Martha

Martha

Education and empathy are so important

I remember sitting with my father in his logging truck, driving around and listening to music. I remember when we went to Pearl S. Buck’s Shop and cleaned it out together. I was his pal.

Martha’s mental health journey is intertwined with her father’s. She was close with him as a little girl, but things changed as she got older. Her father began to drink more. Martha recalls trying to distract her father so he wouldn’t beat her mother. At just 12 years old, Martha convinced her mother to leave.

He was a good man—when he wasn’t having an episode. My mother, brother, and I left in the middle of the night. We had no money. We had to boil water from the river to take a bath. But I knew it was the right thing to do.

Martha grew older and went to college. She recalls being diagnosed with post-traumatic stress disorder (PTSD), likely related to her difficult childhood, and feeling anxious when she heard people yell. She worked hard in therapy to navigate her traumatic response, anxiety, and depression. Periodically, she would hear updates about her father.

He was homeless for 20 years. He slept under the town hall steps, even during the cold New England winters. It was hard to hear this.

Deconstructing Stigma participant Martha - person sits on library floor holding a book

When Martha was in her late 30s, her brother reunited with their father and urged her to do the same. At this point, their father was in his 70s and so impaired by paranoia that he wouldn’t sign any papers to receive medical help. Martha and her brother signed for him and received his past medical records.
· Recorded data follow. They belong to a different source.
## Histidine biosynthesis, PRPP => histidine (module M00026, partly present)
Step 1: 5-Phospho-alpha-D-ribose 1-diphosphate => 1-(5-Phospho-D-ribosyl)-ATP. 1-(5-Phospho-D-ribosyl)-ATP + Diphosphate <=> ATP + 5-Phospho-alpha-D-ribose 1-diphosphate (R01071, EC 2.4.2.17). Catalysed by ATP phosphoribosyltransferase: HRE53_16450; ATP phosphoribosyltransferase regulatory subunit: HRE53_16445.
Step 2: 1-(5-Phospho-D-ribosyl)-ATP => Phosphoribosyl-AMP. 1-(5-Phospho-D-ribosyl)-ATP + H2O <=> Phosphoribosyl-AMP + Diphosphate (R04035, EC 3.6.1.31). Catalysed by phosphoribosyl-AMP cyclohydrolase / phosphoribosyl-ATP pyrophosphohydrolase: HRE53_10740.
Step 3: Phosphoribosyl-AMP => 5-(5-Phospho-D-ribosylaminoformimino)-1-(5-phosphoribosyl)-imidazole-4-carboxamide. Phosphoribosyl-AMP + H2O <=> 5-(5-Phospho-D-ribosylaminoformimino)-1-(5-phosphoribosyl)-imidazole-4-carboxamide (R04037, EC 3.5.4.19). Catalysed by phosphoribosyl-AMP cyclohydrolase: hisI (HRE53_12225); phosphoribosyl-AMP cyclohydrolase / phosphoribosyl-ATP pyrophosphohydrolase: HRE53_10740.
Step 4: 5-(5-Phospho-D-ribosylaminoformimino)-1-(5-phosphoribosyl)-imidazole-4-carboxamide <=> N-(5'-Phospho-D-1'-ribulosylformimino)-5-amino-1-(5''-phospho-D-ribosyl)-4-imidazolecarboxamide (R04640, EC 5.3.1.16). Catalysed by phosphoribosylformimino-5-aminoimidazole carboxamide ribotide isomerase: hisA (HRE53_05630).
Step 5: N-(5'-Phospho-D-1'-ribulosylformimino)-5-amino-1-(5''-phospho-D-ribosyl)-4-imidazolecarboxamide => D-erythro-1-(Imidazol-4-yl)glycerol 3-phosphate. N-(5'-Phospho-D-1'-ribulosylformimino)-5-amino-1-(5''-phospho-D-ribosyl)-4-imidazolecarboxamide + L-Glutamine <=> D-erythro-1-(Imidazol-4-yl)glycerol 3-phosphate + 1-(5'-Phosphoribosyl)-5-amino-4-imidazolecarboxamide + L-Glutamate (R04558, EC 4.3.2.10). Catalysed by imidazole glycerol-phosphate synthase subunit HisF: hisF (HRE53_24430); imidazole glycerol-phosphate synthase subunit HisH: hisH (HRE53_08015).
Step 6: D-erythro-1-(Imidazol-4-yl)glycerol 3-phosphate => 3-(Imidazol-4-yl)-2-oxopropyl phosphate. Reaction R03457. No gene of this genome is placed on this step.
Step 7: 3-(Imidazol-4-yl)-2-oxopropyl phosphate => L-Histidinol phosphate. L-Histidinol phosphate + 2-Oxoglutarate <=> 3-(Imidazol-4-yl)-2-oxopropyl phosphate + L-Glutamate (R03243, EC 2.6.1.9). Catalysed by histidinol-phosphate aminotransferase: hisC (HRE53_24670).
Step 8: L-Histidinol phosphate => L-Histidinol. Reaction R03013. No gene of this genome is placed on this step.
Step 9: L-Histidinol => L-Histidinal. L-Histidinol + NAD+ <=> L-Histidinal + NADH + H+ (R03012, EC 1.1.1.23). Catalysed by histidinol dehydrogenase: hisD (HRE53_11550), hisD (HRE53_14625).
Step 10: L-Histidinal => L-Histidine. L-Histidinal + H2O + NAD+ <=> L-Histidine + NADH + H+ (R01163, EC 1.1.1.23). Catalysed by histidinol dehydrogenase: hisD.

## Phenylalanine biosynthesis, chorismate => phenylpyruvate => phenylalanine (module M00024, partly present)
Step 1: Chorismate <=> Prephenate (R01715, EC 5.4.99.5). Catalysed by chorismate mutase: aroH (HRE53_00075).
Step 2: Prephenate => Phenylpyruvate. Prephenate <=> Phenylpyruvate + H2O + CO2 (R01373, EC 4.2.1.51). Catalysed by prephenate dehydratase: pheA (HRE53_07035).
Step 3: Phenylpyruvate => L-Phenylalanine. L-Phenylalanine + 2-Oxoglutarate <=> Phenylpyruvate + L-Glutamate (R00694, EC 2.6.1.1, 2.6.1.9). Catalysed by aspartate aminotransferase: HRE53_10200; histidinol-phosphate aminotransferase: hisC.

## Citrate cycle, first carbon oxidation, oxaloacetate => 2-oxoglutarate (module M00010, partly present)
Step 1: Oxaloacetate + Acetyl-CoA => Citrate. Citrate + CoA <=> Acetyl-CoA + H2O + Oxaloacetate (R00351, EC 2.3.3.1, 2.3.3.5). Catalysed by citrate synthase: HRE53_16495; 2-methylcitrate synthase: HRE53_08470.
Step 2: Citrate => Isocitrate. Reaction R01325 then R01900 or R01324. No gene of this genome is placed on this step.
Step 3: Isocitrate => 2-Oxoglutarate. Isocitrate + NADP+ <=> Oxalosuccinate + NADPH + H+ (R01899, EC 1.1.1.42). Catalysed by isocitrate dehydrogenase: HRE53_24580. Then: Oxalosuccinate <=> 2-Oxoglutarate + CO2 (R00268, EC 1.1.1.42). Catalysed by isocitrate dehydrogenase: HRE53_24580. Alternatively: Isocitrate + NADP+ <=> 2-Oxoglutarate + CO2 + NADPH + H+ (R00267, EC 1.1.1.42). Catalysed by isocitrate dehydrogenase: HRE53_24580. Alternatively: Isocitrate + NAD+ <=> 2-Oxoglutarate + CO2 + NADH + H+ (R00709, EC 1.1.1.41). Catalysed by isocitrate dehydrogenase (NAD+): HRE53_24585.

## Isoleucine biosynthesis, pyruvate => 2-oxobutanoate (module M00535, partly present)
Step 1: Pyruvate => (R)-2-Methylmalate. Reaction R07399. No gene of this genome is placed on this step.
Step 2: (R)-2-Methylmalate => 2-Methylmaleate. (R)-2-Methylmalate <=> 2-Methylmaleate + H2O (R03896, EC 4.2.1.35). Catalysed by 3-isopropylmalate/(R)-2-methylmalate dehydratase large subunit: leuC (HRE53_17835); 3-isopropylmalate/(R)-2-methylmalate dehydratase small subunit: leuD (HRE53_02380).
Step 3: 2-Methylmaleate => D-erythro-3-Methylmalate. 2-Methylmaleate + H2O <=> D-erythro-3-Methylmalate (R03898, EC 4.2.1.35). Catalysed by 3-isopropylmalate/(R)-2-methylmalate dehydratase large subunit: leuC; 3-isopropylmalate/(R)-2-methylmalate dehydratase small subunit: leuD.
Step 4: D-erythro-3-Methylmalate => 2-Oxobutanoate. 2-Oxobutanoate + CO2 + NADH + H+ <=> D-erythro-3-Methylmalate + NAD+ (R00994, EC 1.1.1.85). Catalysed by 3-isopropylmalate dehydrogenase: leuB (HRE53_02400).

## Serine biosynthesis, glycerate-3P => serine (module M00020, partly present)
Step 1: 3-Phospho-D-glycerate <=> 3-Phosphonooxypyruvate. 3-Phospho-D-glycerate + NAD+ <=> 3-Phosphonooxypyruvate + NADH + H+ (R01513, EC 1.1.1.95). Catalysed by D-3-phosphoglycerate dehydrogenase / 2-oxoglutarate reductase: HRE53_04830.
Step 2: 3-Phosphonooxypyruvate <=> O-Phospho-L-serine. O-Phospho-L-serine + 2-Oxoglutarate <=> 3-Phosphonooxypyruvate + L-Glutamate (R04173, EC 2.6.1.52). Catalysed by phosphoserine aminotransferase: HRE53_08455.
Step 3: O-Phospho-L-serine => L-Serine. Reaction R00582. No gene of this genome is placed on this step.
One subsystem of 459_or_mb1_mdr_rdr_dp_mb2_lib_bz_fix (JorgeAEP/JorgeEspejel_MasterThesis), a genome-scale metabolic model of an organism or community that the file does not name: 3 reactions and 2 genes.
The model file names no subsystems; reactions are grouped by the subsystem or pathway that their identifiers have in BiGG, VMH, KEGG or MetaCyc.

1. Myo Inositol 1 phosphate synthase, EC 5.5.1.4
   D-Glucose 6-phosphate -> 1D-myo-Inositol 1-phosphate  (cytosol)
   Genes: FOINLA_06335

2. 1D-myo-inositol-3-phosphate lyase (isomerizing), EC 5.5.1.4
   D-Glucose 6-phosphate <-> 1D-myo-Inositol 3-phosphate  (cytosol)

3. 1D-myo-Inositol 3-phosphate phosphohydrolase, EC 3.1.3.25
   H2O + 1D-myo-Inositol 3-phosphate -> Myo-Inositol + Phosphate  (cytosol)
   Genes: FOINLA_06226

Genes: FOINLA_06335, FOINLA_06226

Subsystem: Inositol phosphate metabolism
- H2O + Alpha,alpha'-Trehalose 6-phosphate -> D-Glucose 6-phosphate + D-Glucose in the cytosol. Trehalose-6-phosphate hydrolase (EC 3.2.1.122, 3.2.1.93), encoded by QMW86069_1. Rhea 23008, 23009; KEGG R00837, R06113; MetaNetX MNXR104925.
- D-Galactonate -> 2-Dehydro-3-deoxy-D-galactonate + H2O in the cytosol. Galactonate dehydratase (EC 4.2.1.140, 4.2.1.6), no gene assigned. Rhea 18649, 18650; KEGG R03033; MetaNetX MNXR99957.
- 2-Dehydro-3-deoxy-D-galactonate + ATP -> 2-Dehydro-3-deoxy-D-galactonate 6-phosphate + ADP + H+ in the cytosol. 2-dehydro-3-deoxygalactonokinase (EC 2.7.1.178, 2.7.1.58), no gene assigned. Rhea 16525, 16526; KEGG R03387; MetaNetX MNXR97213.
- Beta D-Galactose -> D-Galactose in the periplasm. Aldose-1-epimerase (EC 5.1.3.3), encoded by QMW85281_1. Rhea 28675, 28676; MetaNetX MNXR99987.
- H2O + Melibiose -> D-Galactose + D-Glucose in the cytosol. A-galactosidase (melibiose) (EC 3.2.1.22), encoded by QMW85283_1 or QMW85509_1. MetaNetX MNXR138470.
- ATP + D-Galactose <-> ADP + Alpha-D-Galactose 1-phosphate + H+ in the cytosol. Galactokinase (EC 2.7.1.6), encoded by QMW87423_1. Rhea 13553, 13554; KEGG R01092; MetaNetX MNXR99985.
- Galactitol 1-phosphate + Nicotinamide adenine dinucleotide <-> H+ + Nicotinamide adenine dinucleotide - reduced + D-Tagatose 6-phosphate in the cytosol. Galactitol-1-phosphate dehydrogenase (EC 1.1.1.251), encoded by QMW85991_1. KEGG R05571; MetaNetX MNXR100275.
- ATP + D-Tagatose 6-phosphate -> ADP + H+ + D-Tagatose 1,6-biphosphate in the cytosol. Phosphofructokinase (EC 2.7.1.11, 2.7.1.144, 2.7.1.56), encoded by QMW85749_1 or QMW88115_1 or QMW89001_1. Rhea 12420, 12421; KEGG R03236; MetaNetX MNXR102509.
- 6-Phospho-D-gluconate + H2O -> D-Gluconate + Phosphate in the cytosol. Phosphogluconate phosphatase, encoded by QMW87737_1.
- D-Gluconate + Nicotinamide adenine dinucleotide <-> 5-Dehydro-D-gluconate + H+ + Nicotinamide adenine dinucleotide - reduced in the cytosol. 5-keto-D-gluconate 5-reductase, encoded by QMW85635_1 or QMW87200_1.
- 5-Dehydro-D-gluconate + H+ + Nicotinamide adenine dinucleotide phosphate - reduced -> D-Gluconate + Nicotinamide adenine dinucleotide phosphate in the cytosol. 5-dehydro-D-gluconate reductase (EC 1.1.1.69), encoded by QMW85635_1. Rhea 23936, 23937; KEGG R01740; MetaNetX MNXR95065.
- D-Galacturonate <-> D-Tagaturonate in the cytosol. Glucuronate isomerase (D-galacturonate) (EC 5.3.1.12), encoded by QMW87852_1. KEGG R01983; MetaNetX MNXR100469.
- D-Altronate + Nicotinamide adenine dinucleotide <-> H+ + Nicotinamide adenine dinucleotide - reduced + D-Tagaturonate in the cytosol. Tagaturonate reductase (EC 1.1.1.58), encoded by QMW87854_1. Rhea 17813, 17814; KEGG R02555; MetaNetX MNXR104710.
- H+ + Hydroxypyruvate + Nicotinamide adenine dinucleotide - reduced -> (R)-Glycerate + Nicotinamide adenine dinucleotide in the cytosol. Hydroxypyruvate reductase (NADH) (EC 1.1.1.26, 1.1.1.29, 1.1.1.81), encoded by QMW88161_1 or QMW88211_1 or QMW88551_1. Rhea 17905, 17906; KEGG R01388; MetaNetX MNXR100325.
- H+ + Hydroxypyruvate + Nicotinamide adenine dinucleotide phosphate - reduced -> (R)-Glycerate + Nicotinamide adenine dinucleotide phosphate in the cytosol. Hydroxypyruvate reductase (NADPH) (EC 1.1.1.79, 1.1.1.81), encoded by QMW88161_1. Rhea 18657, 18658; KEGG R01392; MetaNetX MNXR100336.
- 2-Inosose + H+ + Nicotinamide adenine dinucleotide phosphate - reduced -> Myo-Inositol + Nicotinamide adenine dinucleotide phosphate in the cytosol. Ketoinositol reductase, encoded by QMW85860_1 or QMW85959_1. MetaNetX MNXR100838.
- Myo-Inositol + O2 <-> D-Glucuronate + H2O + H+ in the cytosol. Myo-Inositol:oxygen oxidoreductase (EC 1.13.99.1), no gene assigned. Rhea 23696, 23697; KEGG R01184; MetaNetX MNXR100839.
- D-Glucuronate <-> D-Fructuronate in the cytosol. Glucuronate isomerase (D-glucuronate) (EC 5.3.1.12), encoded by QMW87852_1. Rhea 13049, 13050; KEGG R01482; MetaNetX MNXR100468.
- D-Mannonate + Nicotinamide adenine dinucleotide <-> D-Fructuronate + H+ + Nicotinamide adenine dinucleotide - reduced in the cytosol. Mannonate oxidoreductase (EC 1.1.1.57), no gene assigned. Rhea 15729, 15730; KEGG R02454; MetaNetX MNXR101389.
- H2O + Lactose -> D-Galactose + D-Glucose in the cytosol. B-galactosidase (EC 3.2.1.108, 3.2.1.23), encoded by QMW85119_1 or QMW85350_1 or QMW86502_1 or QMW89221_1. Rhea 10076, 10077; KEGG R01100, R06114; MetaNetX MNXR101000.
- H2O + Lactose -> D-Galactose + D-Glucose in the periplasm. B-galactosidase (EC 3.2.1.108, 3.2.1.23), encoded by QMW85945_1. Rhea 10076, 10077; KEGG R01100, R06114; MetaNetX MNXR101000.
Tetrahydromonapterin Biosynthesis (SMP0470865)

Organism: Prevotella bryantii C21a
Category: Metabolite Pathway / Metabolic
Propagated by homology from SMP0002057

Description:
This pathway demonstrates the biosynthesis of tetrahydromonapterin in E.coli. However, it is still unclear about biological role of tetrahydromonapterin. GTP cyclohydrolase 1 generates formic acid and 7,8-dihydroneopterin 3'-triphosphate with cofactor GTP and water. 7,8-dihydroneopterin 3'-triphosphate is converted to dihydromonapterin-triphosphate by d-erythro-7,8-dihydroneopterin triphosphate epimerase (folX). Later, dihydromonapterin-triphosphate is hydroxylated to dihydromethysticin, and eventually form tetrahydromonapterin via dihydromonapterin reductase (folM) with cofactor NADPH.
One subsystem of Path2Models BMID000000140402, a genome-scale metabolic model of Clostridium sticklandii (strain ATCC 12662 / DSM 519 / JCM 1433 / NCIB 10654): 36 reactions and 61 genes.
The model assigns no subsystems; reactions are grouped by the KEGG pathway of their KEGG reaction. Arrows are two-way because the pipeline did not curate directions.

1. (S)-malate hydro-lyase (fumarate-forming), EC 4.2.1.2
   H2O + fumarate(2-) <-> (S)-malate  (intracellular)
   Genes: CLOST_1067 or CLOST_1068 or MetaCyc_GJE9_1113_MONOMER or MetaCyc_GJE9_1114_MONOMER

2. (S)-malate:NAD+ oxidoreductase (decarboxylating), EC 1.1.1.38, 1.1.1.39, 1.1.1.40, 4.1.1.3
   NAD(+) + (S)-malate <-> NADH(2-) + CO(2) + pyruvate  (intracellular)
   Genes: CLOST_2399 or MetaCyc_GJE9_2493_MONOMER

3. ATP:oxaloacetate carboxy-lyase (transphosphorylating;phosphoenolpyruvate-forming), EC 4.1.1.49
   CO(2) + ADP + phosphoenolpyruvate <-> ATP + oxaloacetate  (intracellular)
   Genes: CLOST_0876

4. Pyruvate:carbon-dioxide ligase (ADP-forming), EC 6.4.1.1
   pyruvate + ATP + bicarbonate <-> H(+) + oxaloacetate + ADP + phosphate  (intracellular)
   Genes: CLOST_0021 or CLOST_0945 or CLOST_1475 or MetaCyc_GJE9_23_MONOMER

5. oxaloacetate carboxy-lyase (pyruvate-forming), EC 1.1.1.38, 1.1.1.40, 4.1.1.-, 4.1.1.3
   H(+) + oxaloacetate <-> CO(2) + pyruvate  (intracellular)
   Genes: CLOST_0945 or CLOST_1475 or CLOST_0021 or MetaCyc_GJE9_988_MONOMER

6. pyruvate:ferredoxin 2-oxidoreductase (CoA-acetylating), EC 1.2.7.-, 1.2.7.1
   H(+) + CO(2) + reduced ferredoxin + acetyl-CoA(4-) <-> CoA + oxidized ferredoxin + pyruvate  (intracellular)
   Genes: CLOST_0753 or CLOST_0754 or CLOST_0755 or CLOST_0756 or CLOST_1913 or CLOST_1166 or CLOST_2391 or MetaCyc_GJE9_214_MONOMER or MetaCyc_GJE9_798_MONOMER or MetaCyc_GJE9_1207_MONOMER or MetaCyc_GJE9_1984_MONOMER or MetaCyc_GJE9_535_MONOMER or MetaCyc_GJE9_797_MONOMER or MetaCyc_GJE9_799_MONOMER

7. ATP:pyruvate 2-O-phosphotransferase, EC 2.7.1.40
   pyruvate + ATP <-> H(+) + ADP + phosphoenolpyruvate  (intracellular)
   Genes: CLOST_1647 or MetaCyc_GJE9_1701_MONOMER

8. ATP:pyruvate,phosphate phosphotransferase, EC 2.7.9.1
   pyruvate + ATP + phosphate <-> H(+) + diphosphate(3-) + AMP + phosphoenolpyruvate  (intracellular)
   Genes: CLOST_1767 or MetaCyc_GJE9_1822_MONOMER

9. NTP:pyruvate O2-phosphotransferase, EC 2.7.1.40
   pyruvate + ribonucleoside triphosphate <-> ribonucleoside diphosphate + phosphoenolpyruvate  (intracellular)
   Genes: CLOST_1647

10. phosphate:oxaloacetate carboxy-lyase (adding phosphate;phosphoenolpyruvate-forming), EC 4.1.1.31
   H(+) + oxaloacetate + phosphate <-> CO(2) + H2O + phosphoenolpyruvate  (intracellular)
   Genes: CLOST_0876

11. pyruvate:thiamin diphosphate acetaldehydetransferase (decarboxylating), EC 1.2.4.1, 2.2.1.6, 4.1.1.1
   H(+) + H(+) + pyruvate + Thiamine diphosphate <-> CO(2) + 2-Hydroxyethyl-ThPP  (intracellular)
   Genes: CLOST_1423 or CLOST_1166 or CLOST_0753 or CLOST_0754 or CLOST_0755 or CLOST_0756

12. R03270, EC 1.2.4.1
   H(+) + [Dihydrolipoyllysine-residue acetyltransferase] S-acetyldihydrolipoyllysine + Thiamine diphosphate <-> 2-Hydroxyethyl-ThPP + Enzyme N6-(lipoyl)lysine  (intracellular)
   Genes: CLOST_1166 or CLOST_0753 or CLOST_0754 or CLOST_0755 or CLOST_0756

13. enzyme N6-(dihydrolipoyl)lysine:NAD+ oxidoreductase, EC 1.8.1.4
   H(+) + NADH(2-) + Enzyme N6-(lipoyl)lysine <-> dihydrolipoylprotein + NAD(+)  (intracellular)
   Genes: CLOST_1166 or CLOST_0490 or CLOST_0491 or CLOST_0492 or CLOST_0493 or CLOST_1156 or CLOST_1157 or CLOST_1159 or CLOST_1471 or CLOST_1472 or CLOST_1473 or CLOST_1474 or CLOST_0753 or CLOST_0754 or CLOST_0755 or CLOST_0756

14. acetyl-CoA:enzyme N6-(dihydrolipoyl)lysine S-acetyltransferase, EC 2.3.1.12
   dihydrolipoylprotein + acetyl-CoA(4-) <-> CoA + [Dihydrolipoyllysine-residue acetyltransferase] S-acetyldihydrolipoyllysine  (intracellular)
   Genes: CLOST_1166 or CLOST_0753 or CLOST_0754 or CLOST_0755 or CLOST_0756

15. (R)-Lactate:NAD+ oxidoreductase, EC 1.1.1.28
   H(+) + NADH(2-) + pyruvate <-> (R)-lactate + NAD(+)  (intracellular)
   Genes: MetaCyc_GJE9_1869_MONOMER

16. (R)-S-Lactoylglutathione hydrolase, EC 3.1.2.6
   H(+) + (R)-lactate + glutathione <-> (R)-S-lactoylglutathionate(1-) + H2O  (intracellular)

17. (R)-S-Lactoylglutathione methylglyoxal-lyase (isomerizing), EC 4.4.1.5
   methylglyoxal + glutathione <-> (R)-S-lactoylglutathionate(1-)  (intracellular)
   Genes: CLOST_0157 or CLOST_1626 or MetaCyc_GJE9_165_MONOMER

18. (S)-Lactate:NAD+ oxidoreductase, EC 1.1.1.27
   H(+) + NADH(2-) + pyruvate <-> (S)-lactate + NAD(+)  (intracellular)

19. (S)-lactaldehyde:NAD+ oxidoreductase, EC 1.2.1.-, 1.2.1.21, 1.2.1.22
   H2O + (S)-lactaldehyde + NAD(+) <-> 2 H(+) + NADH(2-) + (S)-lactate  (intracellular)

20. Acetaldehyde:NAD+ oxidoreductase, EC 1.17.1.4, 1.2.1.18, 1.2.1.19, 1.2.1.21, 1.2.1.22, 1.2.1.24, 1.2.1.28, 1.2.1.3, 1.2.1.31, 1.2.1.32, 1.2.1.36, 1.2.1.39, 1.2.1.41, 1.2.1.46, 1.2.1.47, 1.2.1.48, 1.2.1.5, 1.2.1.69, 1.2.1.8, 1.5.1.12
   H2O + acetaldehyde + NAD(+) <-> 2 H(+) + NADH(2-) + acetate  (intracellular)
   Genes: MetaCyc_GJE9_259_MONOMER or MetaCyc_GJE9_718_MONOMER

21. ATP:acetate phosphotransferase, EC 2.7.2.1, 2.7.2.15
   acetyl phosphate(2-) + ADP <-> acetate + ATP  (intracellular)
   Genes: CLOST_1354 or MetaCyc_GJE9_1076_MONOMER

22. diphosphate:acetate phosphotransferase, EC 2.7.2.12
   acetyl phosphate(2-) + phosphate <-> diphosphate(3-) + acetate  (intracellular)
   Genes: CLOST_1354

23. Acetaldehyde:NADP+ oxidoreductase, EC 1.2.1.3, 1.2.1.4, 1.2.1.5
   H2O + NADP(+) + acetaldehyde <-> 2 H(+) + acetate + NADPH  (intracellular)
   Genes: MetaCyc_GJE9_259_MONOMER

24. Acetate:CoA ligase (ADP-forming), EC 6.2.1.13
   CoA + acetate + ATP <-> acetyl-CoA(4-) + ADP + phosphate  (intracellular)

25. Acetyl-CoA:acetyl-CoA C-acetyltransferase, EC 2.3.1.16, 2.3.1.9
   CoA + acetoacetyl-CoA(4-) <-> 2 acetyl-CoA(4-)  (intracellular)
   Genes: CLOST_1134

26. acetyl-CoA:3-methyl-2-oxobutanoate C-acetyltransferase (thioester-hydrolysing, carboxymethyl-forming), EC 2.3.3.13, 4.1.3.12
   H2O + acetyl-CoA(4-) + 3-methyl-2-oxobutanoate <-> H(+) + CoA + (2S)-2-isopropylmalate(2-)  (intracellular)
   Genes: CLOST_0414 or MetaCyc_GJE9_427_MONOMER

27. acetyl-CoA:phosphate acetyltransferase, EC 2.3.1.8
   CoA + acetyl phosphate(2-) <-> acetyl-CoA(4-) + phosphate  (intracellular)
   Genes: CLOST_0679 or CLOST_1915 or MetaCyc_GJE9_1974_MONOMER

28. Acetyl-CoA:formate C-acetyltransferase, EC 1.97.1.4, 2.3.1.54
   CoA + pyruvate <-> acetyl-CoA(4-) + formate  (intracellular)
   Genes: CLOST_2391 or CLOST_0753 or CLOST_0754 or CLOST_0755 or CLOST_0756 or CLOST_1166 or MetaCyc_GJE9_2485_MONOMER

29. Acetyl-CoA:carbon-dioxide ligase (ADP-forming), EC 6.4.1.2
   H(+) + malonyl-CoA(5-) + ADP + phosphate <-> acetyl-CoA(4-) + ATP + bicarbonate  (intracellular)
   Genes: CLOST_0889 or CLOST_0890 or CLOST_0891 or CLOST_0892

30. acetaldehyde:NAD+ oxidoreductase (CoA-acetylating), EC 1.2.1.10
   H(+) + NADH(2-) + acetyl-CoA(4-) <-> CoA + acetaldehyde + NAD(+)  (intracellular)
   Genes: MetaCyc_GJE9_259_MONOMER or MetaCyc_GJE9_718_MONOMER

31. (S)-malate:NAD+ oxidoreductase, EC 1.1.1.299, 1.1.1.37, 1.1.1.38
   H(+) + NADH(2-) + oxaloacetate <-> NAD(+) + (S)-malate  (intracellular)

32. (S)-malate:NADP+ oxidoreductase, EC 1.1.1.299, 1.1.1.82
   H(+) + oxaloacetate + NADPH <-> NADP(+) + (S)-malate  (intracellular)
   Genes: MetaCyc_GJE9_2493_MONOMER

33. (S)-Malate:NADP+ oxidoreductase(oxaloacetate-decarboxylating), EC 1.1.1.38, 1.1.1.39, 1.1.1.40, 4.1.1.3
   CO(2) + pyruvate + NADPH <-> NADP(+) + (S)-malate  (intracellular)
   Genes: MetaCyc_GJE9_2493_MONOMER

34. GTP:oxaloacetate carboxy-lyase (adding GTP;phosphoenolpyruvate-forming), EC 4.1.1.32
   H(+) + oxaloacetate + GTP <-> CO(2) + GDP(2-) + phosphoenolpyruvate  (intracellular)
   Genes: CLOST_0876

35. ITP:oxaloacetate carboxy-lyase (adding ITP; phosphoenolpyruvate-forming), EC 4.1.1.32, 4.1.1.49
   H(+) + CO(2) + phosphoenolpyruvate + IDP <-> ITP(3-) + oxaloacetate  (intracellular)
   Genes: CLOST_0876

36. ATP:pyruvate,water phosphotransferase, EC 2.7.9.2
   H2O + pyruvate + ATP <-> 2 H(+) + AMP + phosphoenolpyruvate + phosphate  (intracellular)
   Genes: CLOST_1647 or MetaCyc_GJE9_1822_MONOMER

Subsystem: Pyruvate metabolism
AGORA 1.03 Odoribacter laneus YIT 12061: Unassigned
Organism: Odoribacter laneus YIT 12061
3 reactions and 6 genes.

reaction | equation | compartment | EC | gene rule | PMID
OAADC: Oxaloacetate Decarboxylase | H+ + Oxaloacetate -> CO2 + pyruvate | cytosol | 1.1.1.38, 1.1.1.40, 4.1.1.3 | g.27487.CDS.409 or (g.27487.CDS.1964 or g.27487.CDS.2003) | -
r0392: D-Glyceraldehyde:NAD+ Oxidoreductase Ec:1.2.1.3 | D-Glyceraldehyde + H2O + NAD+ <-> D-glycerate + 2 H+ + NADH | cytosol | - | g.27487.CDS.362 | -
r0339: ATP:(R)-Glycerate 3-Phosphotransferase Ec:2.7.1.31 | ATP + D-glycerate -> 3-Phospho-D-glycerate + ADP + H+ | cytosol | - | g.27487.CDS.880 or g.27487.CDS.2378 | -
combined_model (LewisLabUCSD/celegans_reconciliation): Needed Glycerolipid metabolsim
Organism: an organism or community that the file does not name
3 reactions.

- GTP + CoA + R total -> Phosphate + GDP + R total Coenzyme A in the cytosol. carboxylic acid—CoA ligase (GDP-forming) (EC 6.2.1.10), no gene assigned.
- H2O + R total Coenzyme A -> H+ + CoA + R total in the cytosol. acyl-CoA hydrolase (EC 3.1.2.20), no gene assigned.
- ATP + CoA + R total -> Diphosphate + AMP + R total Coenzyme A in the cytosol. butyrate—CoA ligase (EC 6.2.1.2), no gene assigned.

This changed everything. I saw how much my father was struggling while I was growing up. I read what he was going through. His mother died in a car accident when he was 5, and his father died by suicide when he was 17.

I had thought my dad was just a mean alcoholic, but he was struggling with mental health and trauma. I finally understood.

Martha found compassion for her father. When others suggested her father may prefer to stay sick, Martha didn’t listen. He did not have insurance, but Martha and her brother ensured he stayed in the hospital. They purchased him a small, one-bedroom home. Slowly, her father came back into her life.

I told him he needed to stay on his meds if he wanted to keep seeing us, and he did. It wasn’t perfect, but the violence was gone. He spent Christmas with me and my family, and they loved him. For the rest of his life, we had a loving relationship. I had my father back.

Even with the help of her brother, caring for her father was a challenge. Not all of Martha’s friends stuck around for this difficult time in her life, nor could they understand her efforts to repair her relationship with her father. Still, Martha is a passionate advocate for eliminating stigma around mental health. She encourages people to educate themselves on this topic.

People don’t always understand that it is not their choice. Many people fear schizophrenia, and I understand. When I see headlines of people struggling with this condition, I wonder if we could have helped them before they got to a point of violence.

Education and empathy are so important in this work. Because I educated myself, I found empathy and compassion, and I saw the illness from my father’s view. That has made all the difference.